The Ludwig configuration mixes ease of use, by means of reasonable defaults, with flexibility, by means of detailed
control over the parameters of your model. Only input_features
and output_features
are required while all other
fields use reasonable defaults, but can be optionally set or modified manually.
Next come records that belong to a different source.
## Histidine biosynthesis, PRPP => histidine (module M00026, partly present)
1. 5-Phospho-alpha-D-ribose 1-diphosphate => 1-(5-Phospho-D-ribosyl)-ATP. 1-(5-Phospho-D-ribosyl)-ATP + Diphosphate <=> ATP + 5-Phospho-alpha-D-ribose 1-diphosphate (R01071, EC 2.4.2.17). Catalysed by ATP phosphoribosyltransferase: hisG (QMO72_02370).
2. 1-(5-Phospho-D-ribosyl)-ATP => Phosphoribosyl-AMP. Reaction R04035. No gene of this genome is placed on this step.
3. Phosphoribosyl-AMP => 5-(5-Phospho-D-ribosylaminoformimino)-1-(5-phosphoribosyl)-imidazole-4-carboxamide. Reaction R04037. No gene of this genome is placed on this step.
4. 5-(5-Phospho-D-ribosylaminoformimino)-1-(5-phosphoribosyl)-imidazole-4-carboxamide <=> N-(5'-Phospho-D-1'-ribulosylformimino)-5-amino-1-(5''-phospho-D-ribosyl)-4-imidazolecarboxamide (R04640, EC 5.3.1.16). Catalysed by phosphoribosylformimino-5-aminoimidazole carboxamide ribotide isomerase: hisA (QMO72_02345).
5. N-(5'-Phospho-D-1'-ribulosylformimino)-5-amino-1-(5''-phospho-D-ribosyl)-4-imidazolecarboxamide => D-erythro-1-(Imidazol-4-yl)glycerol 3-phosphate. N-(5'-Phospho-D-1'-ribulosylformimino)-5-amino-1-(5''-phospho-D-ribosyl)-4-imidazolecarboxamide + L-Glutamine <=> D-erythro-1-(Imidazol-4-yl)glycerol 3-phosphate + 1-(5'-Phosphoribosyl)-5-amino-4-imidazolecarboxamide + L-Glutamate (R04558, EC 4.3.2.10). Catalysed by imidazole glycerol-phosphate synthase subunit HisH: hisH (QMO72_02350).
6. D-erythro-1-(Imidazol-4-yl)glycerol 3-phosphate => 3-(Imidazol-4-yl)-2-oxopropyl phosphate. D-erythro-1-(Imidazol-4-yl)glycerol 3-phosphate <=> 3-(Imidazol-4-yl)-2-oxopropyl phosphate + H2O (R03457, EC 4.2.1.19). Catalysed by imidazoleglycerol-phosphate dehydratase: hisB (QMO72_02355).
7. 3-(Imidazol-4-yl)-2-oxopropyl phosphate => L-Histidinol phosphate. L-Histidinol phosphate + 2-Oxoglutarate <=> 3-(Imidazol-4-yl)-2-oxopropyl phosphate + L-Glutamate (R03243, EC 2.6.1.9). Catalysed by histidinol-phosphate aminotransferase: QMO72_02360, hisC (QMO72_10695).
8. L-Histidinol phosphate => L-Histidinol. Reaction R03013. No gene of this genome is placed on this step.
9. L-Histidinol => L-Histidinal. L-Histidinol + NAD+ <=> L-Histidinal + NADH + H+ (R03012, EC 1.1.1.23). Catalysed by histidinol dehydrogenase: hisD (QMO72_02365).
10. L-Histidinal => L-Histidine. L-Histidinal + H2O + NAD+ <=> L-Histidine + NADH + H+ (R01163, EC 1.1.1.23). Catalysed by histidinol dehydrogenase: hisD.

## Cysteine biosynthesis, methionine => cysteine (module M00609, partly present)
1. L-Methionine => S-Adenosyl-L-methionine. Orthophosphate + Diphosphate + S-Adenosyl-L-methionine <=> ATP + L-Methionine + H2O (R00177, EC 2.5.1.6). Catalysed by S-adenosylmethionine synthetase: metK (QMO72_05335).
2. S-Adenosyl-L-methionine => S-Adenosyl-L-homocysteine. Reaction R10404. No gene of this genome is placed on this step.
3. S-Adenosyl-L-homocysteine => S-Ribosyl-L-homocysteine. S-Adenosyl-L-homocysteine + H2O <=> S-Ribosyl-L-homocysteine + Adenine (R00194, EC 3.2.2.9). Catalysed by adenosylhomocysteine nucleosidase: mtnN (QMO72_06575).
4. S-Ribosyl-L-homocysteine => L-Homocysteine. S-Ribosyl-L-homocysteine <=> (S)-4,5-Dihydroxypentane-2,3-dione + L-Homocysteine (R01291, EC 4.4.1.21). Catalysed by S-ribosylhomocysteine lyase: QMO72_03985.
5. L-Homocysteine => L-Cystathionine. O-Acetyl-L-serine + L-Homocysteine <=> L-Cystathionine + Acetate (R10305, EC 2.5.1.134). Catalysed by cystathionine beta-synthase (O-acetyl-L-serine): QMO72_01555.
6. L-Cystathionine => L-Cysteine. L-Cystathionine + H2O <=> L-Cysteine + Ammonia + 2-Oxobutanoate (R01001, EC 4.4.1.1). Catalysed by cystathionine gamma-lyase / homocysteine desulfhydrase: QMO72_01560.

## Ornithine biosynthesis, glutamate => ornithine (module M00028, partly present)
1. L-Glutamate => N-Acetyl-L-glutamate. Acetyl-CoA + L-Glutamate <=> CoA + N-Acetyl-L-glutamate (R00259, EC 2.3.1.1). Catalysed by glutamate N-acetyltransferase / amino-acid N-acetyltransferase: argJ (QMO72_01405).
2. N-Acetyl-L-glutamate => N-Acetyl-L-glutamate 5-phosphate. ATP + N-Acetyl-L-glutamate <=> ADP + N-Acetyl-L-glutamate 5-phosphate (R02649, EC 2.7.2.8). Catalysed by acetylglutamate kinase: argB (QMO72_01410).
3. N-Acetyl-L-glutamate 5-phosphate => N-Acetyl-L-glutamate 5-semialdehyde. N-Acetyl-L-glutamate 5-semialdehyde + Orthophosphate + NADP+ <=> N-Acetyl-L-glutamate 5-phosphate + NADPH + H+ (R03443, EC 1.2.1.38). Catalysed by N-acetyl-gamma-glutamyl-phosphate reductase: argC (QMO72_01400).
4. N-Acetyl-L-glutamate 5-semialdehyde => N-Acetylornithine. Reaction R02283. No gene of this genome is placed on this step.
5. N-Acetylornithine => L-Ornithine. N-Acetylornithine + L-Glutamate <=> L-Ornithine + N-Acetyl-L-glutamate (R02282, EC 2.3.1.35). Catalysed by glutamate N-acetyltransferase / amino-acid N-acetyltransferase: argJ.

## Phenylalanine biosynthesis, chorismate => phenylpyruvate => phenylalanine (module M00024, partly present)
1. Chorismate <=> Prephenate (R01715, EC 5.4.99.5). Catalysed by chorismate mutase: QMO72_06370; 3-deoxy-7-phosphoheptulonate synthase / chorismate mutase: QMO72_05860.
2. Prephenate => Phenylpyruvate. Prephenate <=> Phenylpyruvate + H2O + CO2 (R01373, EC 4.2.1.51). Catalysed by prephenate dehydratase: QMO72_04620.
3. Phenylpyruvate => L-Phenylalanine. L-Phenylalanine + 2-Oxoglutarate <=> Phenylpyruvate + L-Glutamate (R00694, EC 2.6.1.9). Catalysed by histidinol-phosphate aminotransferase: QMO72_02360, hisC.

## Tyrosine biosynthesis, chorismate => HPP => tyrosine (module M00025, partly present)
1. Chorismate => Prephenate. Reaction R01715 (QMO72_06370, QMO72_05860), as in step 1 of module M00024.
2. Prephenate => 3-(4-Hydroxyphenyl)pyruvate. Prephenate + NAD+ <=> 3-(4-Hydroxyphenyl)pyruvate + CO2 + NADH + H+ (R01728, EC 1.3.1.12). Catalysed by prephenate dehydrogenase: QMO72_07805.
3. 3-(4-Hydroxyphenyl)pyruvate => L-Tyrosine. L-Tyrosine + 2-Oxoglutarate <=> 3-(4-Hydroxyphenyl)pyruvate + L-Glutamate (R00734, EC 2.6.1.9). Catalysed by histidinol-phosphate aminotransferase: QMO72_02360, hisC.

## Isoleucine biosynthesis, pyruvate => 2-oxobutanoate (module M00535, partly present)
1. Pyruvate => (R)-2-Methylmalate. Reaction R07399. No gene of this genome is placed on this step.
2. (R)-2-Methylmalate => 2-Methylmaleate. (R)-2-Methylmalate <=> 2-Methylmaleate + H2O (R03896, EC 4.2.1.35). Catalysed by 3-isopropylmalate/(R)-2-methylmalate dehydratase large subunit: leuC (QMO72_04345); 3-isopropylmalate/(R)-2-methylmalate dehydratase small subunit: leuD (QMO72_04340).
3. 2-Methylmaleate => D-erythro-3-Methylmalate. 2-Methylmaleate + H2O <=> D-erythro-3-Methylmalate (R03898, EC 4.2.1.35). Catalysed by 3-isopropylmalate/(R)-2-methylmalate dehydratase large subunit: leuC; 3-isopropylmalate/(R)-2-methylmalate dehydratase small subunit: leuD.
4. D-erythro-3-Methylmalate => 2-Oxobutanoate. 2-Oxobutanoate + CO2 + NADH + H+ <=> D-erythro-3-Methylmalate + NAD+ (R00994, EC 1.1.1.85). Catalysed by 3-isopropylmalate dehydrogenase: leuB (QMO72_04350).

## Further reactions
- N-Succinyl-LL-2,6-diaminoheptanedioate => LL-2,6-Diaminoheptanedioate. N-Succinyl-LL-2,6-diaminoheptanedioate + H2O <=> Succinate + LL-2,6-Diaminoheptanedioate (R02734, EC 3.5.1.18). Catalysed by succinyl-diaminopimelate desuccinylase: QMO72_00725, QMO72_01415, pepV (QMO72_05790).
- L-Threonine => 2-Oxobutanoate. L-Threonine <=> 2-Oxobutanoate + Ammonia (R00996, EC 4.3.1.19). Catalysed by threonine dehydratase: ilvA (QMO72_04335).
- L-Arginine => L-Ornithine + Urea. L-Arginine + H2O <=> L-Ornithine + Urea (R00551, EC 3.5.3.1). Catalysed by arginase: rocF (QMO72_03835), QMO72_08860.
- O-Phospho-L-homoserine => L-Threonine. O-Phospho-L-homoserine + H2O <=> L-Threonine + Orthophosphate (R01466, EC 4.2.3.1). Catalysed by threonine synthase: thrC (QMO72_08005).
- (S)-1-Pyrroline-5-carboxylate => L-Proline. L-Proline + NADP+ <=> (S)-1-Pyrroline-5-carboxylate + NADPH + H+ (R01251, EC 1.5.1.2). Catalysed by pyrroline-5-carboxylate reductase: proC (QMO72_07050).
- 3-Phospho-D-glycerate <=> 3-Phosphonooxypyruvate. 3-Phospho-D-glycerate + NAD+ <=> 3-Phosphonooxypyruvate + NADH + H+ (R01513, EC 1.1.1.95). Catalysed by D-3-phosphoglycerate dehydrogenase / 2-oxoglutarate reductase: serA (QMO72_05920).
- L-Arogenate => L-Phenylalanine. L-Arogenate <=> L-Phenylalanine + H2O + CO2 (R00691, EC 4.2.1.51). Catalysed by prephenate dehydratase: QMO72_04620.
- D-Ribose 5-phosphate => 5-Phospho-alpha-D-ribose 1-diphosphate. ATP + D-Ribose 5-phosphate <=> AMP + 5-Phospho-alpha-D-ribose 1-diphosphate (R01049, EC 2.7.6.1). Catalysed by ribose-phosphate pyrophosphokinase: QMO72_12005.
- Pyruvate => Oxaloacetate. ATP + Pyruvate + HCO3- <=> ADP + Orthophosphate + Oxaloacetate (R00344, EC 6.4.1.1). Catalysed by pyruvate carboxylase: QMO72_09055.
- 3-Methyl-2-oxobutanoic acid => alpha-Isopropylmalate. alpha-Isopropylmalate + CoA <=> Acetyl-CoA + 3-Methyl-2-oxobutanoic acid + H2O (R01213, EC 2.3.3.13). Catalysed by 2-isopropylmalate synthase: QMO72_04355.
- alpha-Isopropylmalate => (2R,3S)-3-Isopropylmalate. (2R,3S)-3-Isopropylmalate <=> alpha-Isopropylmalate (R10170, EC 4.2.1.33). Catalysed by 3-isopropylmalate/(R)-2-methylmalate dehydratase large subunit: leuC; 3-isopropylmalate/(R)-2-methylmalate dehydratase small subunit: leuD.
- (2R,3S)-3-Isopropylmalate => 4-Methyl-2-oxopentanoate. (2R,3S)-3-Isopropylmalate + NAD+ <=> 4-Methyl-2-oxopentanoate + CO2 + NADH + H+ (R10052, EC 1.1.1.85). Catalysed by 3-isopropylmalate dehydrogenase: leuB.
- L-Glutamate => L-Glutamine. ATP + L-Glutamate + Ammonia <=> ADP + Orthophosphate + L-Glutamine (R00253, EC 6.3.1.2). Catalysed by glutamine synthetase: QMO72_00715, glnA (QMO72_08060).
- L-Glutamine => L-Glutamate. 2 L-Glutamate + NADP+ <=> L-Glutamine + 2-Oxoglutarate + NADPH + H+ (R00114, EC 1.4.1.13). Catalysed by glutamate synthase (NADPH) large chain: gltB (QMO72_12200); glutamate synthase (NADPH) small chain: QMO72_12195.
- Glycine <=> L-Serine. 5,10-Methylenetetrahydrofolate + Glycine + H2O <=> Tetrahydrofolate + L-Serine (R00945, EC 2.1.2.1). Catalysed by glycine hydroxymethyltransferase: glyA (QMO72_04085).
- L-Serine => Pyruvate. L-Serine <=> Pyruvate + Ammonia (R00220, EC 4.3.1.17, 4.3.1.19). Catalysed by L-serine dehydratase: sdaAA (QMO72_08505), sdaAB (QMO72_08510); threonine dehydratase: ilvA.
- (S)-1-Pyrroline-5-carboxylate => L-Proline. L-Proline + NAD+ <=> (S)-1-Pyrroline-5-carboxylate + NADH + H+ (R01248, EC 1.5.1.2). Catalysed by pyrroline-5-carboxylate reductase: proC.
- O-Phospho-L-serine => L-Cysteine. O-Phospho-L-serine + Hydrogen sulfide <=> L-Cysteine + Orthophosphate (R07274, EC 2.5.1.47). Catalysed by cysteine synthase: cysK.
- L-Histidinol => L-Histidine. L-Histidinol + 2 NAD+ + H2O <=> L-Histidine + 2 NADH + 2 H+ (R01158, EC 1.1.1.23). Catalysed by histidinol dehydrogenase: hisD.
- L-Leucine <=> 4-Methyl-2-oxopentanoate. L-Leucine + 2-Oxoglutarate <=> 4-Methyl-2-oxopentanoate + L-Glutamate (R01090, EC 2.6.1.42). Catalysed by branched-chain amino acid aminotransferase: QMO72_11515.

The config can be expressed as a python dictionary (--config_str
for
Ludwig's CLI), or as a YAML file (--config
).
input_features:
-
name: Pclass
type: category
-
name: Sex
type: category
-
name: Age
type: number
preprocessing:
missing_value_strategy: fill_with_mean
-
name: SibSp
type: number
-
name: Parch
type: number
-
name: Fare
type: number
preprocessing:
missing_value_strategy: fill_with_mean
-
name: Embarked
type: category
output_features:
-
name: Survived
type: binary
{
"input_features": [
{
"name": "Pclass",
"type": "category"
},
{
"name": "Sex",
"type": "category"
},
{
"name": "Age",
"type": "number",
"preprocessing": {
"missing_value_strategy": "fill_with_mean"
}
},
{
"name": "SibSp",
"type": "number"
},
{
"name": "Parch",
"type": "number"
},
{
"name": "Fare",
"type": "number",
"preprocessing": {
"missing_value_strategy": "fill_with_mean"
}
},
{
"name": "Embarked",
"type": "category"
}
],
"output_features": [
{
"name": "Survived",
"type": "binary"
}
]
}
Rendered Defaults¶
Ludwig has many parameter options, but with the exception of input and output feature names and types, all of the other parameters are optional. When a parameter is unspecified, Ludwig assigns it a reasonable default value. Ludwig defines "reasonable" to mean that it is unlikely to produce bad results, and will train in a reasonable amount of time on commodity hardware. In other words, Ludwig defaults are intended to be good baseline configs upon which more advanced options can be layed on top.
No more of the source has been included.